Les superbes appartements de Benalmadena.
La toile anti-roulis
a été réparée et renforcée : les prochains coups de gîte
sont attendus de pied ferme !
Nos copains de
Kawaine, Dominique, Ghislaine et Julie, sont venus pour l’apéro
hier soir, déguster la quiche préparée par Yan : eux aussi
visent Gibraltar en fin de journée.
Le ciel est comme
les autres jours très dégagé, et permet d’admirer le bétonnage
massif de la côte, qui a dû être belle, il y a longtemps. Malaga,
Marbella… Des noms qui font rêver ? Oubliez ! Passez
votre chemin !
Après un démarrage prometteur sous voile, avec des pointes à 9 nœuds, c’est de nouveau Volvo qui prend le relais, trois heures après le départ.

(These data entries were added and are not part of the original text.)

GO term: iron ion transport
Species: Gallus gallus
Database: Gene Ontology annotations
Description: The directed movement of iron (Fe) ions into, out of or within a cell, or between cells, by means of some agent such as a transporter or pore.
Identifier: GO:0006826
Synonyms: iron transport
Parent terms: is a transition metal ion transport
Child terms with annotated genes: iron import into cell (2); transferrin transport (4); iron ion transmembrane transport (13); iron coordination entity transport (7)
Aspect: biological process
Evidence codes: IBA biological aspect of ancestor; IEA electronic annotation; ISS sequence or structural similarity

Genes annotated directly (5):
- MELTF (melanotransferrin): involved in, IBA; IEA
- SLC11A1 (solute carrier family 11 member 1): involved in, ISS
- SLC41A2 (solute carrier family 41 member 2): involved in, IEA; ISS
- SXPH (saxiphilin): involved in, IBA; IEA
- TF (transferrin (ovotransferrin)): involved in, IBA; IEA

Genes annotated directly: involved in, IEA (4):
SLC11A2, TFRC, FTL, FTH1

Further genes annotated to more specific terms (17):
- ABCB6 (ATP binding cassette subfamily B member 6)
- ABCB7 (ATP binding cassette subfamily B member 7)
- ABCC5 (ATP binding cassette subfamily C member 5)
- B2M (beta-2-microglobulin)
- CLTC (clathrin heavy chain)
- FLVCR2 (feline leukemia virus subgroup C cellular receptor family member 2)
- LMTK2 (lemur tyrosine kinase 2)
- MCOLN1 (mucolipin 1)
- MCOLN2 (mucolipin 2)
- SCARA5 (scavenger receptor class A member 5)
- SLC25A28 (solute carrier family 25 member 28)
- SLC25A37 (solute carrier family 25 (mitochondrial iron transporter), member 37)
- SLC39A8 (solute carrier family 39 member 8)
- SLC40A1 (solute carrier family 40 member 1)
- SLC46A1 (solute carrier family 46 member 1)
- SLC48A1 (solute carrier family 48 member 1)
- TATDN3 (TatD DNase domain containing 3)
HP_DECREASED_CIRCULATING_SPECIFIC_PNEUMOCOCCAL_ANTIBODY_CONCENTRATION
Homo sapiens, MSigDB 2026.2.Hs, Human Phenotype Ontology

Decreased circulating specific pneumococcal antibody concentration. The concentration in the blood circulation of specific immunoglobulins directed against pneumococci is below the lower limit of normal. [https://orcid.org/0000-0002-0736-9199]

Exact source: HP:0012476

Members (10):
- CD81 (CD81 molecule)
- IGHG2 (immunoglobulin heavy constant gamma 2 (G2m marker))
- CR2 (complement C3d receptor 2)
- TOP2B (DNA topoisomerase II beta)
- IGKC (immunoglobulin kappa constant)
- TNFRSF9 (TNF receptor superfamily member 9)
- CBLB (Cbl proto-oncogene B)
- PIK3CD (phosphatidylinositol-4,5-bisphosphate 3-kinase catalytic subunit delta)
- CTPS1 (CTP synthase 1)
- ZAP70 (zeta chain of T cell receptor associated protein kinase 70)
Disease: Brown-Vialetto-Van Laere syndrome 1
Species: Drosophila melanogaster
Database: Alliance of Genome Resources disease annotations
Description: A Brown-Vialetto-Van Laere syndrome that is characterized by progressive bulbar palsy with sensorineural deafness that has material basis in homozygous or compound heterozygous mutation in the C20ORF54 gene (SLC52A3) on chromosome 20p13.
Identifier: DOID:0080785
Synonyms: BVVLS1
Parent terms: is a Brown-Vialetto-Van Laere syndrome; is a autosomal recessive disease
Evidence codes: IEA electronic annotation

Associated genes (1):
- Rift (Riboflavin transporter): implicated via orthology, IEA based on SLC52A3 (Hsa)
FOXN2 (forkhead box N2)
Homo sapiens, ChEA3 tissue library, brain

Content: genes co-expressed with the factor in samples of this tissue

Co-expressed genes (300):
RP11-15P13.1, MRPS6P2, AEBP2, ETNK1, CTB-2L9.1, DNA2, RP3-391O22.1, R3HCC1L, RP11-638L3.4, NFIA, FERRY3, NUP155, ZNF239, ZNF146, ZNF286A, KLRG1, DTL, OMD, DDX3Y, TASOR, PLEKHH2, FOXG1, ZCCHC10, ZNF736P7Y, HNRNPH1,
KPNA1, RIMKLB, HECA, TCF4, SMCO3, FNIP1, TMEM33, SOX11, ZNF124, CHD9, MCTP2, BNIP3L, ZNF518B, KLK14, SRSF3, CCNC, LDHAL6CP, ZNF721, SLC22A25, MAP3K1, TCF12, ZNF85, MS4A1, RP11-390M11.1, FRYL,
PSEN1, CNOT1, RP11-748L13.2, FAM171B, CBR4, UBA6, CD40LG, KIAA0586, SNRPGP10, SEPTIN7, RNF13, AMER2, PHIP, FGD4, NFIB, SRSF6, CC2D2B, LRRC40, RP11-1017G21.3, DCLRE1C, YWHAZP4, PRDM14, IGFL4, ZNF211, LECT2,
HTN1, DOC2GP, RHCG, UFM1, ANKRD10, PHLPP1, CSNK1A1, PUS7L, NDUFA9P1, ZNF675, GADL1, TIGD1, MDM4, ZMYM2, GPR22, PTPRZ1, IQCF3, CFAP69, SPDYE16, DYNAP, NBEAP1, RPL17P40, RO60, TECRL, WTAP,
MMS22L, CASP2, GPBP1, AK3P5, C3orf70, CCND2, NHLRC3, BCLAF1, RP11-296E7.1, SRGAP2C, SPDYE2B, ATP10B, RP11-572P18.1, MRPL50, MSS51, RP1-138B7.4, RHEBP3, MRPS11P1, SHC4, AP002962.1, RP11-1070B7.3, RP11-749H20.3, MARCKS, RP4-635E18.9, SET,
PPP1CB, PPIP5K2, DELEC1, HAT1, ZNF37BP, KLHL28, RP11-162G10.1, MAPK1IP1L, HTRA4, SLC35F1, SRSF10, CREB5, EYS, APPBP2, STMN1, SUCLG2P4, PON3, ZEB1, HELB, SPDYE2, IDH1, SRGAP2, C9orf72, PPP1R12A, CYSLTR1,
ARHGAP15, ASPA, PIK3CA, ZNF292, SOX4, CTD-2370N5.3, C6orf62, TG, RP1-76C18.1, ARF6, TOB1, AGK, TPRXL, PCMTD1, RDH16, ERVW-1, PABPC1P11, AASDHPPT, STAG3L3, CTD-2554C21.2, POC1B, SALL3, PAFAH1B2, THOC2, VNN3P,
HTN3, MCOLN3, RBPJ, PTEN, PARP15, ITGB8, SLC30A7, ZNF382, EIF4E, ZNF644, ASB4, SMARCAD1, AKR1B15, TP53INP1, TBL1XR1, ASTN2, CALM2, ORC4, POTEC, ANGPTL1, ACVR2A, JPH1, CAPZA2, RANBP17, ZNF451,
FAM76A, CDC7, TRPM7, EED, UFSP2, PRKCI, RBAK, BCLAF3, GNAI3, CCDC66, ALG10B, ARID2, SRGAP2B, ABCC9, TSACC, CXADR, ZNF638, SOX9, WNK3, GLIPR1L2, ITCH, MIB1, DCUN1D4, NHSL1, PRIM1,
CNOT2, ZNF286B, DDX5, ZFPM2, ATM, HMGCS1, CLK1, AL109923.1, ZNF780A, HDAC9, CTD-2301A4.3, KMT2C, CTCFL, CPNE3, SH3GL1P1, LINC02898, SUB1, TMX1, MPPED2, REXO1L1P, ZNF812P, REV3L, ZC3H12C, ADNP, RNGTT,
SAR1A, CREB1, ST18, MIER1, ALPK1, DPYSL2, RP11-153M7.3, SLC44A1, JMY, ETV1, KANSL1L, ZNF160, ASB3, RP11-113D6.10, KCNE4, NOC3L, JMJD1C, ADAM17, PEX13, PTPRG, FBXO3, TAF1B, PGAP1, SLC15A2, NEMF,
AGPAT5, MTPAP, KANSL1, NUP107, CCNT1, CHD1, FANCL, CEP170, ACSM2A, DCAF16, ZC3H11D, LDHB, RGS13, EFCAB3, N4BP2L2, FAM111A, OPHN1, ZFX, GLCE, SESN3, STRN3, ETV5, OCLN, MORF4L1, MORC4
# PMC6957567 F1

Organism: Homo sapiens
Source: Enrichr library PFOCR Pathways 2023
Set type: genes read from a pathway figure of a published paper
Resource: https://pfocr.wikipathways.org/

Genes (12):
ATM ATR ATRIP BLM BRCA1 BRCA2 DNA2 EXO1 MRE11 PALB2 RAD51 TOPBP1

Study: PMC6957567
Organism: Mus musculus
Source: Mouse Genome Informatics, Mammalian Phenotype annotations of single-gene genotypes

Genes whose perturbation gives this phenotype (2):
- Pitx1 (paired-like homeodomain transcription factor 1): Pitx1<tm1Jdr>/Pitx1<tm1Jdr> PMID:10101115
- Sox9 (SRY (sex determining region Y)-box 9): Sox9<tm1Crm>/Sox9<+> PMID:11371614

Phenotype: bifurcated tongue
tongue is split into two halves at the anterior tip; division does not extend the full length of the tongue; this is normal in some animals such as reptiles
Identifier: MP:0009910
Synonyms: forked tongue
Parent terms: is a abnormal tongue morphology
PD144922
Homo sapiens, Probes & Drugs

Targets (5):
- ASH2L (ASH2 like, histone lysine methyltransferase complex subunit): biochemical pActivity 6.24
- KMT2A (lysine methyltransferase 2A): biochemical pActivity 6.24
- WDR5 (WD repeat domain 5): biochemical pActivity 8.54; cellular pActivity 8.54
- RBBP5 (RB binding protein 5, histone lysine methyltransferase complex subunit): biochemical pActivity 6.24
- DPY30 (dpy-30 histone methyltransferase complex regulatory subunit): biochemical pActivity 6.24
Organism: Homo sapiens
Source: ChEA3 tissue library, cervix
Content: genes co-expressed with the factor in samples of this tissue

Co-expressed genes (300):
MSX2, TAC1, SERTM1, EVX2, GEM, STC1, DACT1, MEDAG, NAP1L5, LIMS4, ZNF331, ADAMTS1, HAND2, C1QL2, FAM90A20, HOXA13, TRBVB, AC009237.2, NR4A2, RBM24, HSPB2, ASCL1, TWIST2, ATP2B3, NFIL3,
PLAAT5, MMP23A, RSPO2, PALLD, AC026369.1, CHRM2, RP11-72M10.4, B3GALNT2P1, CTTNBP2, RXFP1, TSHZ1, CALD1, NAALADL1, MITF, ZNF804A, THEM7P, FGF7, DIXDC1, TMEM252, MCHR1, TP53INP2, LRCH2, TCEAL5, NR2F2, CHSY1,
TRPA1, MYZAP, ADGRA2, NEFM, PTGER2, PBX1, GRIA3, PCDHGA3, PDGFD, COL21A1, CIDEA, BACE1, ADAM12, HOXD13, CRACD, ADCY8, GSC, PMEL, AXIN2, DPP4, XG, COL1A2, KLF3, NLGN1, ELFN1,
FIBIN, MKX, AKAP19, CYS1, VIM, FAM43A, MAP1B, RSPO1, TMEM132D, CSRNP3, RHOB, HMCN1, ST8SIA2, COL14A1, TIMP2, HS3ST5, GDF10, CTSK, ZCCHC14, GREM1, STXBP6, PDZRN3, ANKRD33, TMEM35A, MXRA5Y,
HYDIN2, ADGRL4, RP11-449I17.9, ALDH1A2, C1QTNF5, GNA14, TMEFF1, LRRC17, LRFN5, EVA1B, RP11-11A9.2, PWWP3B, SPOCK1, PRSS35, KERA, EPS8, PCDHGA12, CD248, CSDC2, EIF2AP4, GPAT4, RP11-848P1.7, SGIP1, MFAP5, HSD17B14,
PROX1, LUM, ASTN1, TMOD1, ANK2, AGTR1, CATSPERT, SFRP1, APPL2, DCAF12L2, COL24A1, SPATA18, MTCL3, NAP1L3, VGLL2, TACR3, GPNMB, NPR2, PCDHB7, SNAP91, HSPE1P26, BRINP1, POSTN, EFEMP2, ADRA1D,
MICAL1, PHYH, RCAN2, PLPP4, KANK2, RPS6KA2, SPOCK3, ADAMTS7, TSHZ3, PRR16, RP5-944M2.4, DACH1, BCHE, WT1, SPHKAP, SEC24D, STMN2, SPON2, ZIM2, HEPH, NDN, RP11-290I21.2, FAP, MSTN, FRZB,
GPRASP2, CFH, MMP2, RSPO3, FGF20, CORO2B, SGCD, CNTN5, AMOT, TSHB, TPST1, DOK5, STRADB, PCDHGB7, CTHRC1, RP11-578F21.10, CDO1, KIAA1755, MOXD1, TCEAL7, EDA2R, CLIP2, RP11-580P21.1, PCDH10, TENM4,
COL6A3, PCDHB5, TMSB15A, ZMAT4, PCDHGB4, LRRN1, DNAI3, GTF2A1L, BMERB1, SELENOP, IRS1, FAM162B, LHFPL3, PTN, COL6A6, HPSE2, PARVA, METTL24, ABCA10, PAMR1, TMEM204, DCN, PCDHA6, NFIX, STON1,
NMUR2, PROS1, USP9YP21, WNT2, KCNT2, HHIPL1, AC139085.2, VAT1L, CTSO, KRTAP17-1, RP11-90P16.1, SAMD14, CLIP3, RP11-578O24.2, ATP8B2, HMGN1P5, RP11-1396O13.22, RP11-241N4.2, RP11-68D16.2, ACSS3, SHISA4, PXK, KCND2, HOXD12, TMEM200A,
CLIC4, PRKG2, U66059.29, PCDHGA2, TEAD2, TEK, ALDH1A1, PTGES3P1, MFAP4, THY1, RHOQ, KCNK2, TCEAL2, FAM114A1, DPYSL3, RP11-49C9.2, DRAM1, TCF12, RP4-592A1.4, H2BW2, DIP2C, PRRX1, CNRIP1, PCDHB3, OLFML3,
CTD-3018O17.5, CTD-2027I19.2, PKIG, TMEM215, RP4-798A17.5, RP11-812E19.14, LRRTM3, PIGFP1, SHISAL1, COL6A1, FYCO1, SKOR2, GADD45G, CTSLP8, MMP16, METTL21C, EMILIN1, SH3D19, SLC7A8, METTL15P3, BCL2L10, GTF2IP4, SLC2A12, INSIG1, IL33

Transcription factor: FOXF1 (forkhead box F1)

Et vers dix heures, le rocher de Gibraltar se profile au loin. Même les côtes d’Afrique, vers Ceuta.
Quelques fous de
Bassan nous font des démonstrations de plongeon.
Entre temps, le vent
est revenu, et les exercices de prise/lâché de ris s’enchaînent
ainsi que les bords plus ou moins carrés. Et le rocher est
maintenant à moins de vingt milles. Moment magique : nous
tirons un bord sur le bon cap, dix milles à neuf nœuds sur une mer
légèrement assagie.
Gibraltar, droit devant!
Et puis c’est la
Tour Victoria, le phare du sud de Gibraltar : on roule le génois
et la fin se fera au moteur. Le niveau d’excitation du bord atteint
des sommets.
Victoria Tower.
Appel à la Marina
Alcaidesa, juste au nord de Gibraltar : ils ont de la place pour
nous, et nous attendent. 17 heures 15 : amarrés devant la
capitainerie pour la paperasserie, puis 18 heures, à poste sur
catway. L’Atlantique est en vue…
Le trafic dans le détroit…
Deux semaines jour
pour depuis notre départ de Toulon : ce n’est certainement
pas un record de vitesse, mais côté coups de vent, nous avons été
gâtés !
Demain, journée
repos, et visite du rocher.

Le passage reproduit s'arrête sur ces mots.